* L-Homoserine <=> O-Succinyl-L-homoserine. Succinyl-CoA + L-Homoserine <=> CoA + O-Succinyl-L-homoserine (R01777, EC 2.3.1.46). Catalysed by homoserine O-acetyltransferase/O-succinyltransferase: metA (VNG_2420G).
* O-Succinyl-L-homoserine <=> Succinate + L-Cystathionine. O-Succinyl-L-homoserine + L-Cysteine <=> L-Cystathionine + Succinate (R03260, EC 2.5.1.48). Catalysed by cystathionine gamma-synthase: metB (VNG_1172G).
* Succinate <=> Succinyl-CoA. ATP + Succinate + CoA <=> ADP + Orthophosphate + Succinyl-CoA (R00405, EC 6.2.1.5). Catalysed by succinyl-CoA synthetase alpha subunit: sucD (VNG_1542G); succinyl-CoA synthetase beta subunit: sucC (VNG_1541G).
* Succinate <=> Fumarate. Quinone + Succinate <=> Hydroquinone + Fumarate (R02164, EC 1.3.5.1). Catalysed by succinate dehydrogenase flavoprotein subunit: sdhA (VNG_1306G); succinate dehydrogenase iron-sulfur subunit: sdhB (VNG_1308G); succinate dehydrogenase cytochrome b subunit: sdhC (VNG_1310G); succinate dehydrogenase membrane anchor subunit: sdhD (VNG_1309G).
* Succinate <=> Succinyl-CoA. Succinyl-CoA + Acetate <=> Acetyl-CoA + Succinate (R10343, EC 2.8.3.18). Catalysed by succinyl-CoA:acetate CoA-transferase: cat (VNG_2291G).
* L-Threonine <=> Glycine. L-Threonine <=> Glycine + Acetaldehyde (R00751, EC 4.1.2.48). Catalysed by threonine aldolase: lta (VNG_2447G).
* L-Threonine <=> 2-Oxobutanoate. L-Threonine <=> 2-Oxobutanoate + Ammonia (R00996, EC 4.3.1.19). Catalysed by threonine dehydratase: iluA.
* AMP <=> ADP. ATP + AMP <=> 2 ADP (R00127, EC 2.7.4.3). Catalysed by adenylate kinase: adk (VNG_1724G); adenylate kinase: VNG_1031C.
* IMP <=> 1-(5'-Phosphoribosyl)-5-formamido-4-imidazolecarboxamide. IMP + H2O <=> 1-(5'-Phosphoribosyl)-5-formamido-4-imidazolecarboxamide (R01127, EC 3.5.4.10). Catalysed by IMP cyclohydrolase: VNG_2371C.
* IMP <=> Xanthosine 5'-phosphate. IMP + NAD+ + H2O <=> Xanthosine 5'-phosphate + NADH + H+ (R01130, EC 1.1.1.205). Catalysed by IMP dehydrogenase: guaB (VNG_1001G).
* Xanthosine 5'-phosphate <=> Xanthosine. Xanthosine 5'-phosphate + H2O <=> Xanthosine + Orthophosphate (R02719, EC 3.1.3.5). Catalysed by 5'/3'-nucleotidase: surE (VNG_1241G).
* L-Asparagine <=> L-Aspartate. L-Asparagine + H2O <=> L-Aspartate + Ammonia (R00485, EC 3.5.1.1). Catalysed by L-asparaginase / beta-aspartyl-peptidase: VNG_1872C.
* L-Asparagine <=> L-Aspartate. ATP + L-Aspartate + L-Glutamine + H2O <=> AMP + Diphosphate + L-Asparagine + L-Glutamate (R00578, EC 6.3.5.4). Catalysed by asparagine synthase (glutamine-hydrolysing): asnA (VNG_0867G).
* 5-Phosphoribosylamine <=> 5-Phospho-alpha-D-ribose 1-diphosphate. 5-Phosphoribosylamine + Diphosphate + L-Glutamate <=> L-Glutamine + 5-Phospho-alpha-D-ribose 1-diphosphate + H2O (R01072, EC 2.4.2.14). Catalysed by amidophosphoribosyltransferase: purF (VNG_1493G).
* L-Leucine <=> 4-Methyl-2-oxopentanoate. L-Leucine + 2-Oxoglutarate <=> 4-Methyl-2-oxopentanoate + L-Glutamate (R01090, EC 2.6.1.42). Catalysed by branched-chain amino acid aminotransferase: ilvE1, ilvE2.
* beta-D-Glucose <=> beta-D-Glucose 6-phosphate. ATP + beta-D-Glucose <=> ADP + beta-D-Glucose 6-phosphate (R01600, EC 2.7.1.2). Catalysed by glucokinase: glcK.
* alpha-D-Glucose <=> alpha-D-Glucose 6-phosphate. ATP + alpha-D-Glucose <=> ADP + alpha-D-Glucose 6-phosphate (R01786, EC 2.7.1.2). Catalysed by glucokinase: glcK.
* (S)-3-Hydroxybutanoyl-CoA <=> Crotonoyl-CoA. (S)-3-Hydroxybutanoyl-CoA <=> Crotonoyl-CoA + H2O (R03026, EC 4.2.1.150). Catalysed by short-chain-enoyl-CoA hydratase: fad2 (VNG_0428G).
* 5-Phosphoribosylamine <=> 5'-Phosphoribosylglycinamide. ATP + 5-Phosphoribosylamine + Glycine <=> ADP + Orthophosphate + 5'-Phosphoribosylglycinamide (R04144, EC 6.3.4.13). Catalysed by phosphoribosylamine---glycine ligase: purD (VNG_1305G).
* 5'-Phosphoribosylglycinamide <=> 5'-Phosphoribosyl-N-formylglycinamide. 10-Formyltetrahydrofolate + 5'-Phosphoribosylglycinamide <=> Tetrahydrofolate + 5'-Phosphoribosyl-N-formylglycinamide (R04325, EC 2.1.2.2). Catalysed by phosphoribosylglycinamide/phosphoribosylaminoimidazolecarboxamide formyltransferase: purH (VNG_0414G).
* 5'-Phosphoribosyl-N-formylglycinamide <=> 2-(Formamido)-N1-(5'-phosphoribosyl)acetamidine. ATP + 5'-Phosphoribosyl-N-formylglycinamide + L-Glutamine + H2O <=> ADP + Orthophosphate + 2-(Formamido)-N1-(5'-phosphoribosyl)acetamidine + L-Glutamate (R04463, EC 6.3.5.3). Catalysed by phosphoribosylformylglycinamidine synthase subunit PurS: VNG_1944C; phosphoribosylformylglycinamidine synthase subunit PurQ / glutaminase: purL2; phosphoribosylformylglycinamidine synthase subunit PurL: purL (VNG_0864G).
* 2-(Formamido)-N1-(5'-phosphoribosyl)acetamidine <=> Aminoimidazole ribotide. ATP + 2-(Formamido)-N1-(5'-phosphoribosyl)acetamidine <=> ADP + Orthophosphate + Aminoimidazole ribotide (R04208, EC 6.3.3.1). Catalysed by phosphoribosylformylglycinamidine cyclo-ligase: purM (VNG_0876G).
* Aminoimidazole ribotide <=> 5-Carboxyamino-1-(5-phospho-D-ribosyl)imidazole. ATP + Aminoimidazole ribotide + HCO3- <=> ADP + Orthophosphate + 5-Carboxyamino-1-(5-phospho-D-ribosyl)imidazole (R07404, EC 6.3.4.18). Catalysed by 5-(carboxyamino)imidazole ribonucleotide synthase: purK (VNG_0632G).
* 5-Carboxyamino-1-(5-phospho-D-ribosyl)imidazole <=> 1-(5-Phospho-D-ribosyl)-5-amino-4-imidazolecarboxylate (R07405, EC 5.4.99.18). Catalysed by 5-(carboxyamino)imidazole ribonucleotide mutase: purE (VNG_0633G).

▶ EXERCISE DESCRIPTION
Transcribe the opening lines of the listing exactly, please. Stop after the line that contains "CoA-transferase: cat (VNG_2291G).".

▶ ANSWER TO THE PROBLEM
* L-Homoserine <=> O-Succinyl-L-homoserine. Succinyl-CoA + L-Homoserine <=> CoA + O-Succinyl-L-homoserine (R01777, EC 2.3.1.46). Catalysed by homoserine O-acetyltransferase/O-succinyltransferase: metA (VNG_2420G).
* O-Succinyl-L-homoserine <=> Succinate + L-Cystathionine. O-Succinyl-L-homoserine + L-Cysteine <=> L-Cystathionine + Succinate (R03260, EC 2.5.1.48). Catalysed by cystathionine gamma-synthase: metB (VNG_1172G).
* Succinate <=> Succinyl-CoA. ATP + Succinate + CoA <=> ADP + Orthophosphate + Succinyl-CoA (R00405, EC 6.2.1.5). Catalysed by succinyl-CoA synthetase alpha subunit: sucD (VNG_1542G); succinyl-CoA synthetase beta subunit: sucC (VNG_1541G).
* Succinate <=> Fumarate. Quinone + Succinate <=> Hydroquinone + Fumarate (R02164, EC 1.3.5.1). Catalysed by succinate dehydrogenase flavoprotein subunit: sdhA (VNG_1306G); succinate dehydrogenase iron-sulfur subunit: sdhB (VNG_1308G); succinate dehydrogenase cytochrome b subunit: sdhC (VNG_1310G); succinate dehydrogenase membrane anchor subunit: sdhD (VNG_1309G).
* Succinate <=> Succinyl-CoA. Succinyl-CoA + Acetate <=> Acetyl-CoA + Succinate (R10343, EC 2.8.3.18). Catalysed by succinyl-CoA:acetate CoA-transferase: cat (VNG_2291G).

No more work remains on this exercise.